3) If reconciliation were to occur then agriculture, commerce, and industry would be
restored to desired levels.
4) To remain in the British Empire would ensure protection of trade beyond what any
other nation on Earth could offer.
5) The incurrence of costs associated with protection of trade would be much lower as a
part of the British Empire.
6) Trade bounties existed as a part of the Empire, and the number of goods that would
flow into the colonies as a result of open trade with the rest of the Empire are beyond
compare.
7) Upon reconciliation and the restoration of peace, emigration to the colonies would be
restored and growth exhibited.
Inglis assures that these are very real benefits as compared to the false grievances made
by Paine in Common Sense.68 If the colonists were to persist in their collective efforts to fight
against the British Empire, then there would undoubtedly be consequences too numerous to
predict. He lists six such consequences.69
1) All of our (colonist’s) property throughout the continent would be unhinged. The
greatest confusion and violent convulsions would take place.

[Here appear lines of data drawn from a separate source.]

Organism: Kiloniella litopenaei. Proteins placed by automatic annotation (unreviewed entries).

Sub-pathway: L-serine from 3-phospho-D-glycerate
Step 1 of 3: phosphoglycerate dehydrogenase (EC 1.1.1.95). Genes: WH95_13895 (A0A0M2R8K1)
  (2R)-3-phosphoglycerate + NAD(+) = 3-phosphooxypyruvate + NADH + H(+) [RHEA:12641]
Step 2 of 3: phosphoserine transaminase (EC 2.6.1.52). Genes: WH95_13890 (A0A0M2R7B1)
  O-phospho-L-serine + 2-oxoglutarate = 3-phosphooxypyruvate + L-glutamate [RHEA:14329]
Step 3 of 3: phosphoserine phosphatase (EC 3.1.3.3). Genes: WH95_15760 (A0A0M2R2W8), WH95_13915 (A0A0M2R8P7)
  O-phospho-L-serine + H2O = L-serine + phosphate [RHEA:21208]
  O-phospho-D-serine + H2O = D-serine + phosphate [RHEA:24873]

Pathway: L-serine biosynthesis (amino-acid biosynthesis) in Kiloniella litopenaei.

2) Thousands who have taken the oath of allegiance to the King… must be compelled to
renounce that allegiance or abandon their property in America. Thousands more
would be reduced to a similar situation; who although they took not that oath, yet
68. Rev. Charles Inglis, The Deceiver Unmasked; or, Loyalty and Interest United: In Answer to a Pamphlet Entitled Common Sense, (New York, 1776), 59-62.
69. Ibid., 63-69.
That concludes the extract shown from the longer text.